EMBL GEMs Sandaracinus amylolyticus DSM 53668: Reactions with no subsystem
Organism: Sandaracinus amylolyticus DSM 53668
24 reactions and 18 genes.

- O-Acetyl-L-serine + Thiosulfate → Acetate + S-Sulfo-L-cysteine in the cytosol. CYSS2 (EC 2.5.1.47), encoded by WP_053238821.1.
- L-Homocysteine + L-Serine → H2O + L Cystathionine in the cytosol. Cystathionine b synthase, no gene assigned.
- H2O + L Cystathionine → 2-Oxobutanoate + L-Cysteine + Ammonium in the cytosol. Cystathionine g lyase, encoded by WP_053238679.1.
- L-Cysteine + H+ + Nicotinamide adenine dinucleotide phosphate - reduced → L-Alanine + Hydrogen sulfide + Nicotinamide adenine dinucleotide phosphate in the cytosol. Cysteine lyase (nadph), encoded by WP_053238013.1.
- 0.000215957 10-Formyltetrahydrofolate + 0.497466 L-Alanine + 0.000215957 S-Adenosyl-L-methionine + 0.286451 L-Arginine + 0.233442 L-Asparagine + 0.233442 L-Aspartate + 52.4155 ATP + 0.00504062 Calcium + 0.00504062 Chloride + 0.000557809 Coenzyme A + 9.68419e-05 Co2+ + 0.129292 CTP + 0.000686609 Cu2+ + 0.0886878 L-Cysteine + 0.0253397 DATP + 0.0261638 DCTP + 0.0261638 DGTP + 0.0253397 DTTP + 0.000215957 Flavin adenine dinucleotide oxidized + 0.00650293 Fe2+ + 0.00756142 Fe3+ + 0.254849 L-Glutamine + 0.254849 L-Glutamate + 0.59329 Glycine + 0.208303 GTP + 47.0666 H2O + 0.0917461 L-Histidine + 0.281354 L-Isoleucine + 0.189029 Potassium + 0.436303 L-Leucine + 0.332324 L-Lysine + 0.148832 L-Methionine + 0.00840103 Magnesium + 0.000215957 5,10-Methylenetetrahydrofolate + 0.000669178 Mn2+ + 9.68419e-05 Menaquinol 8 + 0.00177318 Nicotinamide adenine dinucleotide + 0.000432883 Nicotinamide adenine dinucleotide phosphate + 0.179414 L-Phenylalanine + 0.214074 L-Proline + 0.000215957 Pyridoxal 5'-phosphate + 0.000215957 Riboflavin + 0.208977 L-Serine + 0.004201 Sulfate + 0.000215957 5,6,7,8-Tetrahydrofolate + 0.000215957 Thiamine diphosphate + 0.245675 L-Threonine + 0.0550478 L-Tryptophan + 0.133541 L-Tyrosine + 0.0968419 Undecaprenyl-diphospho-N-acetylmuramoyl-(N-acetylglucosamine)-L-ala-D-glu-meso-2,6-diaminopimeloyl-D-ala-D-ala + 0.139553 UTP + 0.409798 L-Valine + 0.000330231 Zinc → 52.2462 ADP + 52.2462 H+ + 52.242 Phosphate + 0.749462 Diphosphate in the cytosol. Biomass reaction, no gene assigned.
- (S)-3-Hydroxydodecanoyl-CoA ⇌ H2O + Trans Dodec 2 enoyl CoA in the cytosol. 3 hydroxyacyl CoA dehydratase  3 hydroxydodecanoyl CoA, encoded by WP_053234149.1 or WP_053237103.1.
- Reduced FMN + Nicotinamide adenine dinucleotide phosphate → FMN + H+ + Nicotinamide adenine dinucleotide phosphate - reduced in the cytosol. NAD(P)H-flavin oxidoreductase (EC 1.5.1.39), encoded by WP_053231265.1.
- Glutaredoxin (oxidized) + 2 Reduced glutathione → Glutaredoxin (reduced) + Oxidized glutathione in the cytosol. Glutaredoxin reductase (EC 1.8.4.2), encoded by WP_053233069.1 or WP_053236909.1.
- H+ + Bicarbonate ⇌ Carbonic acid in the cytosol. Carboxylic acid dissociation, no gene assigned.
- Acetoacetyl-CoA + H+ + Nicotinamide adenine dinucleotide - reduced ⇌ Nicotinamide adenine dinucleotide + S 3 Hydroxybutyryl CoA in the cytosol. 3 hydroxyacyl CoA dehydrogenase  acetoacetyl CoA, encoded by WP_053235816.1 or WP_083457550.1.
- S 3 Hydroxybutyryl CoA ⇌ Crotonoyl-CoA + H2O in the cytosol. 3 hydroxyacyl CoA dehydratase  3 hydroxybutanoyl CoA, encoded by WP_053234149.1 or WP_053237103.1.
- 2-Hydroxyhepta-2-4-dienedioate ⇌ 2-Oxohept-3-ene-1,7-dioate in the cytosol. 2-hydroxyhepta-2,4-diene-1,7-dioate isomerase, no gene assigned.
- 5-Formamido-1-(5-phospho-D-ribosyl)imidazole-4-carboxamide → H2O + IMP in the cytosol. IMP cyclohydrolase (EC 3.5.4.10), encoded by WP_053232353.1.
- (S)-2-Acetolactate + H+ + Nicotinamide adenine dinucleotide phosphate - reduced → (R)-2,3-Dihydroxy-3-methylbutanoate + Nicotinamide adenine dinucleotide phosphate in the cytosol. Acetohydroxy acid isomeroreductase (EC 1.1.1.86), encoded by WP_053235251.1.
- 3-Oxohexanoyl-CoA + Coenzyme A → Acetyl-CoA + Butanoyl-CoA in the cytosol. 3-ketoacyl-CoA thiolase (EC 2.3.1.9), encoded by WP_053232102.1.
- Acetoacetyl-CoA + Acetyl-CoA + H2O → Coenzyme A + H+ + Hydroxymethylglutaryl CoA in the cytosol. Hydroxymethylglutaryl CoA synthase (ir) (EC 2.3.3.10), encoded by WP_053236591.1.
- 2 H+ + 2 Nicotinamide adenine dinucleotide phosphate - reduced + Hydroxymethylglutaryl CoA → Coenzyme A + 2 Nicotinamide adenine dinucleotide phosphate + R Mevalonate in the cytosol. Hydroxymethylglutaryl CoA reductase (ir) (EC 1.1.1.34), encoded by WP_053231090.1.
- 3-Oxooctanoyl-CoA + Coenzyme A → Acetyl-CoA + Hexanoyl-CoA (n-C6:0CoA) in the cytosol. 3-ketoacyl-CoA thiolase (EC 2.3.1.9), encoded by WP_053232102.1.
- 3-Oxodecanoyl-CoA + Coenzyme A → Acetyl-CoA + Octanoyl-CoA (n-C8:0CoA) in the cytosol. 3-ketoacyl-CoA thiolase (EC 2.3.1.9), encoded by WP_053232102.1.
- 3-Oxododecanoyl-CoA + Coenzyme A → Acetyl-CoA + Decanoyl-CoA (n-C10:0CoA) in the cytosol. 3-ketoacyl-CoA thiolase (EC 2.3.1.9), encoded by WP_053232102.1.
- 3-Oxotetradecanoyl-CoA + Coenzyme A → Acetyl-CoA + Dodecanoyl-CoA (n-C12:0CoA) in the cytosol. 3-ketoacyl-CoA thiolase (EC 2.3.1.9), encoded by WP_053232102.1.
- 3-Oxohexadecanoyl-CoA + Coenzyme A → Acetyl-CoA + Tetradecanoyl-CoA (n-C14:0CoA) in the cytosol. 3-ketoacyl-CoA thiolase (EC 2.3.1.9), encoded by WP_053232102.1.
- 3-Phospho-D-glyceroyl phosphate + ADP ⇌ 3-Phospho-D-glycerate + ATP in the cytosol. Phosphoglycerate kinase, encoded by WP_053234053.1.
- 3-Phospho-D-glycerate ⇌ D-Glycerate 2-phosphate in the cytosol. Phosphoglycerate mutase (EC 5.4.2.12), encoded by WP_053232546.1 or WP_053232903.1.

Genes: WP_053238013.1, WP_053238821.1, WP_053238679.1, WP_053234149.1, WP_053237103.1, WP_053231265.1, WP_053233069.1, WP_053236909.1, WP_053235816.1, WP_083457550.1, WP_053231090.1, WP_053236591.1, WP_053232353.1, WP_053235251.1, WP_053232102.1, WP_053234053.1, WP_053232546.1, WP_053232903.1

* * * *

* [Your instructions]
For the records given here, say how many lines hold the string "lyase", with no further words.

* [Response area]
2